Purine synthesis in Parabacteroides goldsteinii dnLKV18
Subsystem of AGORA2 Parabacteroides goldsteinii dnLKV18, a genome-scale metabolic model of Parabacteroides goldsteinii dnLKV18, version 2.01. It holds 11 reactions and 11 genes.
Reactions are grouped by the subsystem they have in other AGORA2 strains.

1. adenylsuccinate lyase (ADSL1r), EC 4.3.2.2
   N6-(1,2-Dicarboxyethyl)-AMP ⇌ AMP + Fumarate  (cytoplasm)
   Genes: 1235789.3.peg.2906
   Rhea 16856; KEGG R01083; MetaNetX MNXR95493

2. adenylosuccinate lyase (ADSL2r), EC 4.3.2.2
   (S)-2-[5-Amino-1-(5-phospho-D-ribosyl)imidazole-4-carboxamido]succinate ⇌ 5-Amino-1-(5-Phospho-D-ribosyl)imidazole-4-carboxamide + Fumarate  (cytoplasm)
   Genes: 1235789.3.peg.2906
   MetaNetX MNXR95494

3. Phosphoribosylaminoimidazolecarboxamide Formyltransferase (AICART), EC 2.1.2.3
   10-Formyltetrahydrofolate + 5-Amino-1-(5-Phospho-D-ribosyl)imidazole-4-carboxamide ⇌ 5-Formamido-1-(5-phospho-D-ribosyl)imidazole-4-carboxamide + 5,6,7,8-Tetrahydrofolate  (cytoplasm)
   Genes: 1235789.3.2245_12.peg or 1235789.3.4134_12.peg
   Rhea 22195; KEGG R04560; MetaNetX MNXR95639

4. IMP Cyclohydrolase (IMPC), EC 2.1.2.3, 3.5.4.10
   H2O + IMP ⇌ 5-Formamido-1-(5-phospho-D-ribosyl)imidazole-4-carboxamide  (cytoplasm)
   Genes: 1235789.3.2245_12.peg or 1235789.3.4134_12.peg
   Rhea 18448; KEGG R01127; MetaNetX MNXR100783

5. Glutamine Phosphoribosyldiphosphate Amidotransferase (GLUPRT), EC 2.4.2.14
   L-glutamine + H2O + 5-Phospho-alpha-D-ribose 1-diphosphate → L-glutamate + Diphosphate + 5-Phospho-beta-D-ribosylamine  (cytoplasm)
   Genes: 1235789.3.136.peg or 1235789.3.1889.peg
   Rhea 14908; KEGG R01072; MetaNetX MNXR100287

6. phosphoribosylglycinamide synthetase (PRAGS), EC 6.3.4.13
   ATP + Glycine + 5-Phospho-beta-D-ribosylamine → ADP + N1-(5-Phospho-D-ribosyl)glycinamide + H+ + phosphate  (cytoplasm)
   Genes: 1235789.3.3879.peg
   MetaNetX MNXR69784

7. phosphoribosylglycinamide formyltransferase, irreversible (GARFTi), EC 2.1.2.2
   10-Formyltetrahydrofolate + N1-(5-Phospho-D-ribosyl)glycinamide → N2-Formyl-N1-(5-phospho-D-ribosyl)glycinamide + H+ + 5,6,7,8-Tetrahydrofolate  (cytoplasm)
   Genes: 1235789.3.3516_3.peg
   MetaNetX MNXR2551

8. Phosphoribosylformylglycinamidine Synthase (PRFGS), EC 6.3.5.3
   ATP + N2-Formyl-N1-(5-phospho-D-ribosyl)glycinamide + L-glutamine + H2O → ADP + 2-(Formamido)-N1-(5-phospho-D-ribosyl)acetamidine + L-glutamate + H+ + phosphate  (cytoplasm)
   Genes: 1235789.3.4402_5_6.peg or 1235789.3.4402_5_6.peg
   MetaNetX MNXR103165

9. phosphoribosylaminoimidazole synthase (PRAIS), EC 6.3.3.1
   ATP + 2-(Formamido)-N1-(5-phospho-D-ribosyl)acetamidine → ADP + 5-amino-1-(5-phospho-D-ribosyl)imidazole + 2 H+ + phosphate  (cytoplasm)
   Genes: 1235789.3.5273_8.peg
   MetaNetX MNXR103157

10. Phosphoribosylaminoimidazole carboxylase (AIRC4), EC 4.1.1.21
   5-amino-1-(5-phospho-D-ribosyl)imidazole + ATP + Bicarbonate → 5-amino-1-(5-phospho-D-ribosyl)imidazole-4-carboxylate + ADP + H+ + phosphate  (cytoplasm)
   Genes: 1235789.3.4013_22.peg
   MetaNetX MNXR79878

11. phosphoribosylaminoimidazolesuccinocarboxamide synthase (PRASCSi), EC 6.3.2.6
   5-amino-1-(5-phospho-D-ribosyl)imidazole-4-carboxylate + L-aspartate + ATP → (S)-2-[5-Amino-1-(5-phospho-D-ribosyl)imidazole-4-carboxamido]succinate + ADP + H+ + phosphate  (cytoplasm)
   Genes: 1235789.3.5428_10.peg
   MetaNetX MNXR103158
Path2Models BMID000000141471: Reactions with no subsystem (part 4 of 4)
Organism: Streptococcus pseudopneumoniae (strain IS7493)
487 reactions and 295 genes.

362. MNXR22118_i, EC 3.2.1.23
   2 H2O + XLLG xyloglucan oligosaccharide <-> 2 beta-D-galactose + XXXG xyloglucan oligosaccharide  (intracellular)
   Genes: MetaCyc_GHLA_163_MONOMER or MetaCyc_GHLA_670_MONOMER or MetaCyc_GHLA_1632_MONOMER

363. MNXR61892_i, EC 3.2.1.108, 3.2.1.23
   H2O + alpha-lactose <-> beta-D-glucose + beta-D-galactose  (intracellular)
   Genes: MetaCyc_GHLA_163_MONOMER or MetaCyc_GHLA_670_MONOMER or MetaCyc_GHLA_1632_MONOMER

364. 3-Ketolactose galactohydrolase, EC 3.2.1.23
   H2O + 3'-ketolactose <-> beta-D-glucose + 3-keto-beta-D-galactose  (intracellular)
   Genes: MetaCyc_GHLA_163_MONOMER or MetaCyc_GHLA_670_MONOMER or MetaCyc_GHLA_1632_MONOMER

365. MNXR61839_i, EC 3.2.1.86
   H2O + 6-phosphonato-beta-D-glucosyl-(1->4)-D-glucose(2-) <-> beta-D-glucose + beta-D-glucose 6-phosphate(2-)  (intracellular)
   Genes: MetaCyc_GHLA_398_MONOMER or MetaCyc_GHLA_603_MONOMER or MetaCyc_GHLA_1981_MONOMER

366. MNXR24841_i, EC 3.2.1.93
   H2O + alpha,alpha-trehalose 6-phosphate(2-) <-> beta-D-glucose + beta-D-glucose 6-phosphate(2-)  (intracellular)
   Genes: MetaCyc_GHLA_466_MONOMER or MetaCyc_GHLA_503_MONOMER

367. MNXR19762_i, EC 3.2.1.33
   beta-D-glucose + a debranched limit dextrin <-> a limit dextrin with short branches + H2O  (intracellular)

368. MNXR63669_i, EC 2.4.1.25
   limit dextrin <-> a limit dextrin with short branches  (intracellular)
   Genes: MetaCyc_GHLA_2128_MONOMER

369. MNXR39730_i, EC 2.4.1.25
   beta-D-glucose + alpha-maltotetraose <-> alpha-maltotriose + beta-maltose  (intracellular)
   Genes: MetaCyc_GHLA_2128_MONOMER

370. MNXR61672_i, EC 3.2.1.1
   starch + H2O <-> glucose + beta-maltose  (intracellular)
   Genes: MetaCyc_GHLA_1354_MONOMER

371. MNXR39720_i, EC 3.2.1.20
   H2O + alpha-maltotriose <-> beta-maltose + alpha-D-glucose  (intracellular)

372. MNXR62566_i, EC 2.4.1.25
   linear maltodextrin + alpha-D-glucose <-> linear maltodextrin + beta-maltose  (intracellular)
   Genes: MetaCyc_GHLA_2128_MONOMER

373. 1,4-alpha-D-Glucan:orthophosphate alpha-D-glucosyltransferase, EC 2.4.1.1
   linear maltodextrin + phosphate <-> linear maltodextrin + alpha-D-glucose 1-phosphate(2-)  (intracellular)
   Genes: MetaCyc_GHLA_1391_MONOMER or MetaCyc_GHLA_2127_MONOMER

374. D-Glucose-1-phosphate phosphohydrolase, EC 3.1.3.10
   H2O + alpha-D-glucose 1-phosphate(2-) <-> D-glucopyranose + phosphate  (intracellular)

375. MNXR62592_i, EC 2.4.1.25
   alpha-maltotriose + glucan <-> D-glucopyranose + glucan  (intracellular)
   Genes: MetaCyc_GHLA_2128_MONOMER

376. MNXR37313_i
   beta-D-glucose 1-phosphate(2-) <-> alpha-D-glucose 1-phosphate(2-)  (intracellular)

377. MNXR37145_i, EC 2.4.1.1
   alpha-maltotetraose + alpha-D-glucose 1-phosphate(2-) <-> glycogen + phosphate  (intracellular)
   Genes: MetaCyc_GHLA_1391_MONOMER or MetaCyc_GHLA_2127_MONOMER

378. MNXR61973_i, EC 2.4.1.1
   limit dextrin + alpha-D-glucose 1-phosphate(2-) <-> glycogen + phosphate  (intracellular)
   Genes: MetaCyc_GHLA_1391_MONOMER or MetaCyc_GHLA_2127_MONOMER

379. MNXR61970_i, EC 2.4.1.18
   alpha-D-glucose <-> glycogen  (intracellular)
   Genes: MetaCyc_GHLA_1104_MONOMER

380. MNXR22897_i, EC 2.4.1.18
   glycogen <-> a glucosylated glycogenin  (intracellular)

381. MNXR37839_i, EC 2.4.1.1
   alpha-D-glucose 1-phosphate(2-) <-> a debranched limit dextrin + phosphate  (intracellular)
   Genes: MetaCyc_GHLA_1391_MONOMER or MetaCyc_GHLA_2127_MONOMER

382. MNXR63884_i, EC 3.2.1.33
   H2O + limit dextrin <-> alpha-maltotetraose + a debranched limit dextrin  (intracellular)
   Genes: MetaCyc_GHLA_412_MONOMER

383. MNXR39737_i, EC 2.4.1.1
   alpha-maltotriose + alpha-D-glucose 1-phosphate(2-) <-> alpha-maltotetraose + phosphate  (intracellular)
   Genes: MetaCyc_GHLA_1391_MONOMER or MetaCyc_GHLA_2127_MONOMER

384. MNXR37560_i, EC 2.4.1.1
   a linear malto-oligosaccharide + phosphate <-> a linear malto-oligosaccharide + alpha-D-glucose 1-phosphate(2-)  (intracellular)
   Genes: MetaCyc_GHLA_1391_MONOMER or MetaCyc_GHLA_2127_MONOMER

385. MNXR37629_i, EC 2.4.1.1
   a long-linear glucan + phosphate <-> a long-linear glucan + alpha-D-glucose 1-phosphate(2-)  (intracellular)
   Genes: MetaCyc_GHLA_1391_MONOMER or MetaCyc_GHLA_2127_MONOMER

386. MNXR22480_i, EC 3.2.1.1
   H2O + a long-linear glucan <-> a short glucan  (intracellular)
   Genes: MetaCyc_GHLA_1354_MONOMER

387. MNXR22483_i, EC 2.4.1.25
   a long-linear glucan + alpha-D-glucose <-> a short glucan  (intracellular)
   Genes: MetaCyc_GHLA_2128_MONOMER

388. MNXR22479_i, EC 3.2.1.41
   a large-branched glucan + H2O <-> a long-linear glucan  (intracellular)
   Genes: MetaCyc_GHLA_1103_MONOMER
# Cardiolipin Biosynthesis CL(20:4(5Z,8Z,11Z,14Z)/18:4(6Z,9Z,12Z,15Z)/14:0/22:5(4Z,7Z,10Z,13Z,16Z)) (SMP0707383)

Organism: Rattus norvegicus
Category: Metabolite Pathway / Metabolic

## Summary
Cardiolipin (CL) is an important component of the inner mitochondrial membrane where it constitutes about 20% of the total lipid composition. It is essential for the optimal function of numerous enzymes that are involved in mitochondrial energy metabolism (Wikipedia). Cardiolipin biosynthesis occurs mainly in the mitochondria, but there also exists an alternative synthesis route for CDP-diacylglycerol that takes place in the endoplasmic reticulum. This second route may supplement this pathway. All membrane-localized enzymes are coloured dark green in the image. First, dihydroxyacetone phosphate (or glycerone phosphate) from glycolysis is used by the cytosolic enzyme glycerol-3-phosphate dehydrogenase [NAD(+)] to synthesize sn-glycerol 3-phosphate. Second, the mitochondrial outer membrane enzyme glycerol-3-phosphate acyltransferase esterifies an acyl-group to the sn-1 position of sn-glycerol 3-phosphate to form 1-acyl-sn-glycerol 3-phosphate (lysophosphatidic acid or LPA). Third, the enzyme 1-acyl-sn-glycerol-3-phosphate acyltransferase converts LPA into phosphatidic acid (PA or 1,2-diacyl-sn-glycerol 3-phosphate) by esterifying an acyl-group to the sn-2 position of the glycerol backbone. PA is then transferred to the inner mitochondrial membrane to continue cardiolipin synthesis. Fourth, magnesium-dependent phosphatidate cytidylyltransferase catalyzes the conversion of PA into CDP-diacylglycerol. Fifth, CDP-diacylglycerol--glycerol-3-phosphate 3-phosphatidyltransferase synthesizes phosphatidylglycerophosphate (PGP). Sixth, phosphatidylglycerophosphatase and protein-tyrosine phosphatase dephosphorylates PGP to form phosphatidylglycerol (PG). Last, cardiolipin synthase catalyzes the synthesis of cardiolipin by transferring a phosphatidyl group from a second CDP-diacylglycerol to PG. It requires a divalent metal cation cofactor.

## References
PMID 15057822, PMID 22673903, PMID 15489334, PMID 15632090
━━━━━━━━
EXERCISE AIM =
Lines to set down from above: the line with "Organism: Streptococcus pseudopneumoniae", the line with "368. MNXR63669_i, EC 2.4.1.25", and every line between, each exactly as written.

EXPECTED OUTPUT =
Organism: Streptococcus pseudopneumoniae (strain IS7493)
487 reactions and 295 genes.

362. MNXR22118_i, EC 3.2.1.23
   2 H2O + XLLG xyloglucan oligosaccharide <-> 2 beta-D-galactose + XXXG xyloglucan oligosaccharide  (intracellular)
   Genes: MetaCyc_GHLA_163_MONOMER or MetaCyc_GHLA_670_MONOMER or MetaCyc_GHLA_1632_MONOMER

363. MNXR61892_i, EC 3.2.1.108, 3.2.1.23
   H2O + alpha-lactose <-> beta-D-glucose + beta-D-galactose  (intracellular)
   Genes: MetaCyc_GHLA_163_MONOMER or MetaCyc_GHLA_670_MONOMER or MetaCyc_GHLA_1632_MONOMER

364. 3-Ketolactose galactohydrolase, EC 3.2.1.23
   H2O + 3'-ketolactose <-> beta-D-glucose + 3-keto-beta-D-galactose  (intracellular)
   Genes: MetaCyc_GHLA_163_MONOMER or MetaCyc_GHLA_670_MONOMER or MetaCyc_GHLA_1632_MONOMER

365. MNXR61839_i, EC 3.2.1.86
   H2O + 6-phosphonato-beta-D-glucosyl-(1->4)-D-glucose(2-) <-> beta-D-glucose + beta-D-glucose 6-phosphate(2-)  (intracellular)
   Genes: MetaCyc_GHLA_398_MONOMER or MetaCyc_GHLA_603_MONOMER or MetaCyc_GHLA_1981_MONOMER

366. MNXR24841_i, EC 3.2.1.93
   H2O + alpha,alpha-trehalose 6-phosphate(2-) <-> beta-D-glucose + beta-D-glucose 6-phosphate(2-)  (intracellular)
   Genes: MetaCyc_GHLA_466_MONOMER or MetaCyc_GHLA_503_MONOMER

367. MNXR19762_i, EC 3.2.1.33
   beta-D-glucose + a debranched limit dextrin <-> a limit dextrin with short branches + H2O  (intracellular)

368. MNXR63669_i, EC 2.4.1.25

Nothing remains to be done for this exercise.